Una regola pratica per interpretare i dati: usa gli strumenti di laboratorio (Lighthouse, DevTools) per fare diagnosi e testare le modifiche in modo ripetibile, perché restituiscono risultati controllati e immediati; affidati invece ai dati di campo (Search Console, CrUX) per capire come stanno realmente le cose per i tuoi utenti, perché sono questi a influenzare il ranking. Spesso un punteggio di laboratorio ottimo convive con dati di campo mediocri: in quel caso il problema riguarda dispositivi reali, connessioni lente o configurazioni che il test simulato non riproduce.

Come ottimizzarli

Ecco le strategie principali per ottimizzare ciascun Core Web Vital:

Ottimizzare l'LCP

  • Ottimizzare il Time to First Byte (TTFB) del server
  • Utilizzare una CDN per ridurre la latenza
  • Implementare il preload per le risorse critiche (immagini hero, font)
  • Ottimizzare e comprimere le immagini (formati WebP/AVIF)
  • Eliminare CSS e JavaScript render-blocking

Ottimizzare l'INP

  • Ridurre il tempo di esecuzione dei long task JavaScript
  • Utilizzare requestAnimationFrame e requestIdleCallback per suddividere i task
  • Minimizzare il lavoro del main thread
  • Utilizzare Web Workers per operazioni pesanti
  • Ottimizzare i gestori di eventi e ridurre la complessità del DOM

Ottimizzare il CLS

  • Specificare sempre le dimensioni (width/height) per immagini e video
  • Riservare spazio per gli annunci pubblicitari e i contenuti caricati dinamicamente
  • Usare font-display: swap con dimensioni di fallback corrispondenti
  • Evitare di iniettare contenuti sopra il contenuto esistente
  • Utilizzare le proprietà CSS contain e content-visibility

L'ottimizzazione dei Core Web Vitals è un processo iterativo che richiede monitoraggio continuo. Utilizza Google Search Console per tenere sotto controllo i dati di campo e PageSpeed Insights per analisi dettagliate pagina per pagina. Per una panoramica completa sull'ottimizzazione delle performance, consulta la guida sulla velocità del sito.

Perché contano per ranking e conversioni

I Core Web Vitals non sono un esercizio puramente tecnico: sono uno dei pochi segnali in cui qualità dell'esperienza e obiettivi di business coincidono. Sul fronte SEO funzionano come fattore di "spareggio": a parità di rilevanza dei contenuti, Google tende a premiare la pagina che offre l'esperienza migliore, e questo diventa decisivo nelle query molto competitive. Migliorare i CWV rafforza quindi il lavoro fatto su SEO On-Page e SEO Tecnica anziché sostituirlo.

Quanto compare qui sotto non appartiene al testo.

E_lenta (cdanielmachado/carveme_paper), a genome-scale metabolic model of an organism or community that the file does not name: subsystems with one or two reactions
The model file names no subsystems; reactions are grouped by the subsystem or pathway that their identifiers have in BiGG, VMH, KEGG or MetaCyc.

Ubiquinone and other terpenoid-quinone biosynthesis
1. 2 succinyl 6 hydroxy 2 4 cyclohexadiene 1 carboxylate synthase (2S6HCCi), EC 2.2.1.9, 2.5.1.64, 4.1.1.71
   2-Oxoglutarate + H+ + Isochorismate -> 2-Succinyl-6-hydroxy-2,4-cyclohexadiene-1-carboxylate + CO2 + Pyruvate  (cytosol)
   Genes: ACV56919_1

PHAs Metabolism
1. 3 Hydroxyacyl ACPCoA Transacylase (3HAACOAT100)
   (R)-3-Hydroxydecanoyl-[acyl-carrier protein] + CoA <-> Acyl carrier protein + (R)-Hydroxydecanoyl-CoA  (cytosol)
2. 3R  3 Hydroxyacyl CoANADP oxidoreductase (RHACOAR100), EC 1.1.1.36
   3-Oxodecanoyl-CoA + H+ + NADPH <-> NADP+ + (R)-Hydroxydecanoyl-CoA  (cytosol)

Aminosugars metabolism
1. Phosphoacetylglucosamine mutase (ACGAMPM), EC 5.4.2.3
   N-Acetyl-D-glucosamine 6-phosphate <-> N-Acetyl-D-glucosamine 1-phosphate  (cytosol)
   Genes: ACV54697_1

Carbohydrate Metabolism
1. Acetolactate decarboxylase (ACLDC), EC 4.1.1.5
   (S)-2-Acetolactate + H+ -> CO2 + R Acetoin  (cytosol)

Vitamins & Cofactor Biosynthesis
1. [acyl-carrier-protein] phosphodiesterase (ACPpds), EC 3.1.4.14
   Acyl carrier protein + H2O -> Apoprotein + H+ + Pantetheine 4'-phosphate  (cytosol)
   Genes: ACV54376_1

Propanoate metabolism
1. Acetyl-CoA synthase (propionate) (ACS2), EC 6.2.1.17
   ATP + CoA + Propionate (n-C3:0) -> AMP + Propanoyl-CoA + Diphosphate  (cytosol)
   Genes: ACV55666_1

Nucleotides
1. Adenylate kinase (d form) (ADKd)
   DAMP + DATP <-> 2 DADP  (cytosol)
   Genes: ACV56120_1

Coenzymes and prosthetic groups
1. 4 amino 5 hydroxymethyl 2 methylpyrimidine synthetase (AHMMPS_1)
   5-amino-1-(5-phospho-D-ribosyl)imidazole + H2O -> 4-Amino-5-hydroxymethyl-2-methylpyrimidine + Glycolaldehyde + 0.5 O2 + Phosphate  (cytosol)

IMP Biosynthesis
1. Phosphoribosylaminoimidazole carboxylase (AIRCr), EC 4.1.1.21
   5-amino-1-(5-phospho-D-ribosyl)imidazole + CO2 <-> 5-amino-1-(5-phospho-D-ribosyl)imidazole-4-carboxylate + H+  (cytosol)
   Genes: ACV54048_1

Tryptophan metabolism
1. Aldehyde dehydrogenase (indole-3-acetaldehyde, NAD) (ALDD20x), EC 1.2.1.3
   H2O + NAD+ + Indole 3 acetaldehyde -> 2 H+ + NADH + Indole 3 acetate  (cytosol)
   Genes: ACV56435_1
2. Tryptophan transaminase (TRPTA), EC 2.6.1.27
   2-Oxoglutarate + L-Tryptophan <-> L-Glutamate + Indolepyruvate  (cytosol)
   Genes: ACV56110_1

ATP-driven transport
1. L-arginine transport via ABC system (ARGabc), EC 3.6.3.21
   ATP [cytosol] + H2O [cytosol] + L-Arginine [extracellular space] -> ADP [cytosol] + L-Arginine [cytosol] + H+ [cytosol] + Phosphate [cytosol]
   Genes: ACV54231_1 and ACV54643_1 and ACV54644_1

ARG transport
1. Arginine/ornithine antiporter (ARGORNt7)
   Ornithine [cytosol] + L-Arginine [extracellular space] <-> L-Arginine [cytosol] + Ornithine [extracellular space]
   Genes: ACV56455_1 or ACV56913_1

Alternate Carbon and Nitrogen source, Amines and Polyamines Metabolism
1. Betaine-aldehyde dehydrogenase (BETALDHy), EC 1.2.1.8
   Betaine aldehyde + H2O + NADP+ -> Glycine betaine + 2 H+ + NADPH  (cytosol)

Nitrogen metabolism
1. Carbamate kinase (CBMKr), EC 2.7.2.2
   ATP + CO2 + Ammonium <-> ADP + Carbamoyl phosphate + 2 H+  (cytosol)
   Genes: ACV54655_1 or ACV54661_1 or ACV55911_1
2. Nitrite Reductase (Ubiquinole-8, periplasm) (NTRIR3pp)
   3 Ubiquinol-8 [cytosol] + 2 H+ [periplasm] + Nitrite [periplasm] -> 3 Ubiquinone-8 [cytosol] + 2 H2O [periplasm] + Ammonium [periplasm]

Other Amino Acid Metabolism
1. Choline dehydrogenase (CHOLD), EC 1.1.1.1
   Choline + NAD+ -> Betaine aldehyde + H+ + NADH  (cytosol)
   Genes: ACV56434_1

Folate biosynthesis
1. Dihydroneopterin aldolase (DHNPA_1)
   Dihydroneopterin -> Glycolaldehyde + 2 Amino 4 hydroxy 6 hydroxymethyl 7 8 dihydropteridine  (cytosol)
2. Dihydropteroate synthase (DHPS)
   4-Aminobenzoate + 2 Amino 4 hydroxy 6 hydroxymethyl 7 8 dihydropteridine -> Dihydropteroate + H2O  (cytosol)
   Genes: ACV56840_1

Polyprenyl Metabolism
1. Decaprenyl synthase (DPPS), EC 2.5.1.91
   Farnesyl diphosphate + 7 Isopentenyl diphosphate -> 7 Diphosphate + All trans Decaprenyl diphosphate  (cytosol)
   Genes: ACV56427_1
2. Undecaprenyl-diphosphate synthase (UDPDPS)
   Isopentenyl diphosphate + All trans Decaprenyl diphosphate -> Diphosphate + Undecaprenyl diphosphate  (cytosol)
   Genes: ACV56427_1

Fructose and mannose metabolism
1. D Fructose 1 phosphate D glyceraldehyde 3 phosphate lyase (FBA2), EC 4.1.2.13
   D-Fructose 1-phosphate <-> Dihydroxyacetone phosphate + D-Glyceraldehyde  (cytosol)
   Genes: ACV55200_1 or ACV56926_1
2. Mannose 1 phosphate guanylyltransferase (MAN1PT), EC 2.7.7.13
   GTP + H+ + D-Mannose 1-phosphate -> GDP-D-mannose + Diphosphate  (cytosol)
   Genes: ACV55992_1 or ACV56387_1

Methane metabolism
1. Formate dehydrogenase (FDH), EC 1.2.1.2
   Formate + NAD+ -> CO2 + NADH  (cytosol)
   Genes: ACV56407_1 and ACV56700_1

Wood Ljungadhl Pathway
1. Formate Dehydrogenase(Ferredoxin dependent) (FDH7)
   CO2 + H+ + Ferredoxin (reduced form 4:2) -> Formate + Ferredoxin (oxidized form 4:2)  (cytosol)
   Genes: ACV56805_1

Teichoic acid biosynthesis
1. Glycerol-3-phosphate cytidylyltransferase (G3PCT), EC 2.7.7.39
   CTP + Glycerol 3-phosphate + H+ -> Diphosphate + CDPglycerol  (cytosol)

Putative Transporters
1. 4-aminobutyrate/glutamate antiport (GLUABUTt7)
   4-Aminobutanoate [cytosol] + L-Glutamate [extracellular space] <-> L-Glutamate [cytosol] + 4-Aminobutanoate [extracellular space]
   Genes: ACV54142_1

Glyoxylate and dicarboxylate metabolism
1. Glycolate oxidase (GLYCTO1), EC 1.1.3.15
   Glycolate + O2 -> Glyoxylate + Hydrogen peroxide  (cytosol)

Calvin cycle/Pentose phosphate pathway
1. Glyoxalase I; Ni-dependent (GLYOX_1), EC 4.4.1.5
   (R)-S-Lactoylglutathione <-> Reduced glutathione + Methylglyoxal  (cytosol)
   Genes: ACV56178_1

Glutathione metabolism
1. Glutathione peridoxase (GTHPi), EC 1.11.1.9
   2 Reduced glutathione + Hydrogen peroxide -> Oxidized glutathione + 2 H2O  (cytosol)
   Genes: ACV56628_1

Nitrite metabolism
1. Hydroxylamine reductase (HAMR), EC 1.7.99.1
   2 H+ + NADH + Hydroxylamine -> H2O + NAD+ + Ammonium  (cytosol)
   Genes: ACV54208_1
2. NTRARz
   Nitrate + Reduced thioredoxin -> H2O + Nitrite + Oxidized thioredoxin  (cytosol)
   Genes: ACV56260_1

Glycine, serine, alanine, and threonine metabolism
1. HSDx, EC 1.1.1.3
   L-Homoserine + NAD+ <-> L-Aspartate 4-semialdehyde + H+ + NADH  (cytosol)
   Genes: ACV54271_1
2. Threonine aldolase (THRAi), EC 4.1.2.5
   L-Threonine -> Acetaldehyde + Glycine  (cytosol)
   Genes: ACV56872_1

Citrate cycle (TCA cycle)
1. Isocitrate dehydrogenase (NAD) (ICDHx), EC 1.1.1.41
   Isocitrate + NAD+ <-> 2-Oxoglutarate + CO2 + NADH  (cytosol)
   Genes: ACV56292_1

Photosynthesis
1. Mehler reaction (MEHLER), EC 1.6.3.2
   H+ + NADPH + 0.5 O2 -> H2O + NADP+  (cytosol)
   Genes: ACV54297_1

Nicotinate and nicotinamide metabolism
1. NAPRTase (NAPRT), EC 2.4.2.11
   H+ + Nicotinate + 5-Phospho-alpha-D-ribose 1-diphosphate -> Nicotinate D-ribonucleotide + Diphosphate  (cytosol)
   Genes: ACV55118_1

Purine metabolism
1. Nucleoside diphosphate kinase  ATPIDP (NDPK9), EC 2.7.4.6
   ATP + IDP -> ADP + ITP  (cytosol)
   Genes: ACV55222_1

Biomass and maintenance functions
1. Nucleoside-triphosphatase (ATP) (NTP1), EC 3.6.4.9
   ATP + H2O -> ADP + H+ + Phosphate  (cytosol)
   Genes: ACV54277_1 or ACV56841_1 or ACV56999_1 or ACV57015_1
2. ATP maintenance requirement (ATPM), EC 3.6.1.15, 3.6.1.3, 3.6.1.5
   ATP + H2O -> ADP + H+ + Phosphate  (cytosol)
   Genes: spontaneous

Nitrate Reduction Pathway
1. Nitrite Reductase (hydroxylamine forming) (NTRIR5)
   5 H+ + Nitrite + 2 Ferredoxin (reduced form 4:2) -> H2O + 2 Ferredoxin (oxidized form 4:2) + Hydroxylamine  (cytosol)

Valine, leucine and isoleucine degradation
1. 2-oxoisovalerate dehydrogenase (acylating; 3-methyl-2-oxopentanoate) (OIVD3), EC 1.2.1.25
   (S)-3-Methyl-2-oxopentanoate + CoA + NAD+ -> CO2 + NADH + 2-Methylbutanoyl-CoA  (cytosol)

TCA cycle
1. Pyruvate carboxylase (PC), EC 6.4.1.1
   ATP + Bicarbonate + Pyruvate -> ADP + H+ + Oxaloacetate + Phosphate  (cytosol)
   Genes: ACV55575_1
2. Pyruvate dehydrogenase (dihydrolipoamide dehydrogenase) reversible (PDHcr), EC 1.8.1.4
   NAD+ + Dihydrolipoamide -> H+ + NADH + Lipoamide  (cytosol)
   Genes: ACV54199_1

Gluconeogenesis
1. Pyruvate dehydrogenase (lipoamide) (PDHa), EC 1.2.4.1
   H+ + Pyruvate + Lipoamide -> CO2 + S-Acetyldihydrolipoamide  (cytosol)
   Genes: ACV54199_1
2. Pyruvate dehydrogenase (dihydrolipoamide) reversible (PDHbr), EC 2.3.1.12
   CoA + S-Acetyldihydrolipoamide <-> Acetyl-CoA + Dihydrolipoamide  (cytosol)

Fatty Acid Metabolism
1. PLIPA1E160, EC 3.1.1.32
   H2O + Phosphatidylethanolamine (dihexadecanoyl, n-C16:0) -> 2-Acyl-sn-glycero-3-phosphoethanolamine (n-C16:0) + H+ + Hexadecanoate (n-C16:0)  (cytosol)
2. PLIPA1E180, EC 3.1.1.32
   H2O + Phosphatidylethanolamine (dioctadecanoyl, n-C18:0) -> 2-Acyl-sn-glycero-3-phosphoethanolamine (n-C18:0) + H+ + Octadecanoate (n-C18:0)  (cytosol)

Respiration
1. Polyphosphate kinase (PPK2r)
   ATP + Diphosphate -> ADP + Inorganic triphosphate  (cytosol)
   Genes: ACV54698_1 or ACV54700_1
2. Polyphosphate kinase (PPKr)
   ATP + Phosphate -> ADP + Diphosphate  (cytosol)
   Genes: ACV54700_1

Alanine, aspartate and glutamate metabolism
1. Serine-pyruvate aminotransferase (SPTc), EC 2.6.1.51
   Pyruvate + L-Serine <-> L-Alanine + Hydroxypyruvate  (cytosol)

Oxidoreduction of electron transfer metabolites
1. Succinyl-coA reductase (NADPH) (SSCOARy), EC 1.2.1.76
   H+ + NADPH + Succinyl-CoA <-> CoA + NADP+ + Succinic semialdehyde  (cytosol)

FUM transport
1. Succinate:fumarate antiporter (SUCFUMt)
   Succinate [cytosol] + Fumarate [extracellular space] <-> Fumarate [cytosol] + Succinate [extracellular space]

Phosphate and sulfur
1. Sulfite reductase  NADPH2 (SULR_1), EC 1.8.1.2
   4 H+ + 3 NADPH + Sulfite -> 3 H2O + Hydrogen sulfide + 3 NADP+  (cytosol)

Sulfur metabolism
1. Sulfite reductase (menaquinol) periplasmic (SULR2pp)
   3 Menaquinol 8 [cytosol] + 2 H+ [periplasm] + Sulfite [periplasm] -> 3 Menaquinone 8 [cytosol] + 3 H2O [periplasm] + Hydrogen sulfide [periplasm]

Aminosugar metabolism
1. UDP-N-acetyl-D-glucosamine 2-epimerase (Hydrolysis) (UAG2EMA), EC 5.1.3.7
   H2O + UDP-N-acetyl-D-glucosamine -> N-Acetyl-D-mannosamine + H+ + UDP  (cytosol)
   Genes: ACV54622_1 or ACV55569_1 or ACV56398_1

Sul fronte del business, l'impatto è ancora più diretto: pagine più veloci e stabili riducono il tasso di abbandono e aumentano le conversioni, perché ogni secondo di attesa in più allontana l'utente prima ancora che possa interagire. Per chi lavora nel marketing, presentare i Core Web Vitals come leva di fatturato — e non solo come metrica per gli sviluppatori — è spesso il modo più efficace per ottenere le risorse necessarie a ottimizzarli. Un sito performante è inoltre più facile da scansionare per i crawler e offre una base più solida anche all'ottimizzazione mobile.